« Un journaliste est un artisan »
Dans le cadre du programme de français sur l’éducation aux médias et à l’information, les classes de 4eD et E du collège Jeanne d’Arc à Limoges ont reçu un ancien élève, Erwan Chassin, qui est venu répondre à leurs questions.
Pourquoi avez-vous voulu devenir journaliste ?
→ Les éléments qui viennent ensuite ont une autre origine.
# pipemidic acid-3093

Organism: Homo sapiens
Source: Harmonizome dataset CMAP Signatures of Differentially Expressed Genes for Small Molecules
Set type: small molecule perturbation
Association: gene-small molecule associations by differential expression of gene following small molecule perturbation
Measurement: gene expression by microarray

Increased expression (96):
ABTB2 ACSF2 ACVR1B ADISSP ALDH1B1 ALDOB AP1M2 APBB2 ARMC9 ATF5 BCAT2 BHMT2 CAT CCKAR CCL22 CDH6 CLTC COMT COPE DDR1-DT DIAPH2-AS1 DLC1 DNM2 FAS FBN1
FEZ2 FOSL2 FSCN3 FSTL1 GATA4 GDF5 GKN1 GRM6 HDAC11 HDAC7 HEMK2 HNF4A IGKV1D-13 IMPG2 IRF2BP1 ITGB3 ITPK1 ITPKA KCNJ5 KCNQ1 KHK KLF6 LGALS4 LTBP1 LZTS3
MAST2 MINK1 MIP MLXIP MPP3 MPPE1 MUC1 NR2F2 OAS3 PACS1 PARVB PCDHGB6 PCNX1 PDE4DIP PDGFA PFKFB4 PGAP3 PLA2G7 PLAAT2 PLCL2 POU3F2 PRAMEF11 PRELID3A PRICKLE3 PRY
RAB33A RUNX1T1 SCIN SIGLEC7 SLC14A1 SLC35D2 SNAPC2 SPATA2L SPRR1B SRSF7 STARD13 TERT TFPI TGFBRAP1 TMEM176B TSKU VSIG10 XAB2 XPNPEP1 ZC3H13 ZNF646

Decreased expression (96):
- BSCL2 (BSCL2 lipid droplet biogenesis associated, seipin)
- TMC5 (transmembrane channel like 5)
- SREK1IP1 (SREK1 interacting protein 1)
- VCPIP1 (valosin containing protein interacting protein 1)
- GPR3 (G protein-coupled receptor 3)
- ENAH (ENAH actin regulator)
- TPM3 (tropomyosin 3)
- RWDD2A (RWD domain containing 2A)
- TAS2R10 (taste 2 receptor member 10)
- LRP3 (LDL receptor related protein 3)
- GRWD1 (glutamate rich WD repeat containing 1)
- TNNT1 (troponin T1, slow skeletal type)
- GPR19 (G protein-coupled receptor 19)
- ATAD5 (ATPase family AAA domain containing 5)
- MXD3 (MAX dimerization protein 3)
- SCGB2A2 (secretoglobin family 2A member 2)
- ERCC3 (ERCC excision repair 3, TFIIH core complex helicase subunit)
- KCNS1 (potassium voltage-gated channel modifier subfamily S member 1)
- STRA13
- TM7SF2 (transmembrane 7 superfamily member 2)
- IL4R (interleukin 4 receptor)
- CCDC25 (coiled-coil domain containing 25)
- FOXN2 (forkhead box N2)
- WWC2 (WW and C2 domain containing 2)
- UPP1 (uridine phosphorylase 1)
- SLC16A4 (solute carrier family 16 member 4)
- CENPT (centromere protein T)
- CHM (CHM Rab escort protein)
- CRYL1 (crystallin lambda 1)
- PARP11 (poly(ADP-ribose) polymerase family member 11)
- MAGOHB (mago homolog B, exon junction complex subunit)
- CRIP1 (cysteine rich protein 1)
- FHOD1 (formin homology 2 domain containing 1)
- ABCA7 (ATP binding cassette subfamily A member 7)
- ASPN (asporin)
- CHKB (choline kinase beta)
- ARHGEF1 (Rho guanine nucleotide exchange factor 1)
- S100A12 (S100 calcium binding protein A12)
- TPRA1 (transmembrane protein adipocyte associated 1)
- CTDP1 (CTD phosphatase 1)
- C1RL (complement C1r subcomponent like)
- ASB13 (ankyrin repeat and SOCS box containing 13)
- PRAF2 (PRA1 domain family member 2)
- ZNF862 (zinc finger protein 862)
- ST7L (suppression of tumorigenicity 7 like)
- RABAC1 (Rab acceptor 1)
- SCRN3 (secernin 3)
- NPL (N-acetylneuraminate pyruvate lyase)
- PIGA (phosphatidylinositol glycan anchor biosynthesis class A)
- RGL1 (ral guanine nucleotide dissociation stimulator like 1)
- ZNF215 (zinc finger protein 215)
- RHBDF2 (rhomboid 5 homolog 2)
- NSMF (NMDA receptor synaptonuclear signaling and neuronal migration factor)
- RCAN3 (regulator of calcineurin 3)
- KLHDC4 (kelch domain containing 4)
- TRPV2 (transient receptor potential cation channel subfamily V member 2)
- DEPDC1 (DEP domain containing 1)
- PPDPF (pancreatic progenitor cell differentiation and proliferation factor)
- C14orf93 (chromosome 14 open reading frame 93)
- POLR1G (RNA polymerase I subunit G)
- THBS3 (thrombospondin 3)
- ZHX2 (zinc fingers and homeoboxes 2)
- ULK1 (unc-51 like autophagy activating kinase 1)
- PROS1 (protein S)
- MLYCD (malonyl-CoA decarboxylase)
- FLCN (folliculin)
- MTMR12 (myotubularin related protein 12)
- USB1 (U6 snRNA biogenesis phosphodiesterase 1)
- AP1B1 (adaptor related protein complex 1 subunit beta 1)
- TRDMT1 (tRNA aspartic acid methyltransferase 1)
- CLGN (calmegin)
- NUPR1 (nuclear protein 1, transcriptional regulator)
- IER3IP1 (immediate early response 3 interacting protein 1)
- RPL13P5 (ribosomal protein L13 pseudogene 5)
- BCL7A (BAF chromatin remodeling complex subunit BCL7A)
- DPY19L2P2 (DPY19L2 pseudogene 2)
- C1orf56 (chromosome 1 open reading frame 56)
- GPR22 (G protein-coupled receptor 22)
- STARD8 (StAR related lipid transfer domain containing 8)
- AP5Z1 (adaptor related protein complex 5 subunit zeta 1)
- CLUH (CLUH binding protein of NUMT mRNA)
- KIAA0319L (KIAA0319 like)
- QTRT1 (queuine tRNA-ribosyltransferase catalytic subunit 1)
- CASP3 (caspase 3)
- PMCH (pro-melanin concentrating hormone)
- CDKN2D (cyclin dependent kinase inhibitor 2D)
- AKTIP (AKT interacting protein)
- SNIP1 (Smad nuclear interacting protein 1)
- MKLN1 (muskelin 1)
- EPS8 (EGFR pathway substrate 8, signaling adaptor)
- RAB23 (RAB23, member RAS oncogene family)
- ABCA5 (ATP binding cassette subfamily A member 5)
- DHX57 (DExH-box helicase 57)
- TNFRSF10D (TNF receptor superfamily member 10d)
- ARMC6 (armadillo repeat containing 6)
- RNF25 (ring finger protein 25)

Ce n’est pas évident mais je crois que j’aime parler des invisibles, des gens qui souffrent, porter la parole de ceux qui ne l’ont pas, rendre visibles les invisibles comme les SDF, les personnes des cités, les agriculteurs… Mais aussi informer des choses qui vont bien.
Quel fut votre parcours ?
Après mes études au lycée Saint-Jean, j’ai voulu devenir infirmier. Puis, je me suis dirigé vers des études de communication, j’ai voyagé et à mon retour, j’ai repris ma vie en main et j’ai décidé de me réorienter vers ce que j’avais toujours voulu faire. Pendant un an, je me suis enfermé chez moi pour préparer l’entrée aux écoles de journalisme. J’ai réussi et pendant deux ans j’ai travaillé comme pigiste à France Bleu, France Bleu Drôme-Ardèche, ce qui m’a conduit d’ailleurs à être le premier à rédiger un article sur l’affaire Crépol. Puis j’ai postulé à une place de reporter aux informations générales de France Inter. J’y suis depuis quatre mois.
Quelle fut l’information la plus intense que vous ayez traitée ?
Certainement l’affaire de Thomas à Crépol, comme j’étais pigiste là-bas en 2023, j’ai été le premier à relayer l’info que l’AFP a reprise ensuite. Tous les matins, on fait « la tournée », on appelle les pompiers et la gendarmerie, c’est comme ça que nous sommes au courant de ce qui se passe la nuit. J’ai aussi couvert un convoi d’aide humanitaire jusqu’à la frontière avec l’Ukraine.
Votre métier empiète-t-il sur votre vie privée ?
Le métier de reporter est un métier de passion mais très exigeant. Les horaires sont très variables. Je peux être envoyé en Espagne dans l’heure. S’il y a une urgence majeure à traiter pendant mes jours de repos, je peux être dépêché sur le terrain. Je dois rester potentiellement joignable tout le temps, y compris les week-end. J’ai reçu des intimidations de la part de personnes pendant quinze jours suite à l’affaire Crépol (mort d’un adolescent à l’arme blanche).
Est-ce difficile de respecter la Charte de déontologie des journalistes ?
Si tu ne respectes pas cette charte, oublie d’être journaliste. Personne ne te fera confiance !
Quelles sont les qualités d’un bon journaliste ?
Il doit être impartial, curieux, disponible et réactif. Surtout, il doit faire preuve d’empathie et d’humilité. Nous sommes des artisans.
Comment lutter contre la désinformation ?
En faisant correctement son travail, justement. Il ne faut jamais publier une information sans avoir recoupé au moins trois sources, essayer de rester objectif, ne pas céder aux cadeaux qu’on pourrait nous faire pour publier un article élogieux. La crise des gilets jaunes et celle du Covid nous ont fait beaucoup de mal en renforçant la défiance envers les journalistes. L’émergence de l’IA est aussi une menace pour notre travail dans le traitement de l’information, mais présente aussi de potentiels avantages.
Que pensez-vous des réseaux sociaux ?
C’est un sacré canal de désinformation et d’information. Ils peuvent m’inspirer en me faisant découvrir des sujets auxquels je n’aurais pas pensé, de vrais témoins peuvent se confier plus facilement. C’est notre rôle de faire le tri entre le vrai et le faux.
Pourquoi avoir choisi la radio ?
Ce media est un art. Il faut calculer le moindre détail, la finesse du son, l’intonation, les bruits de fond. C’est de l’artisanat.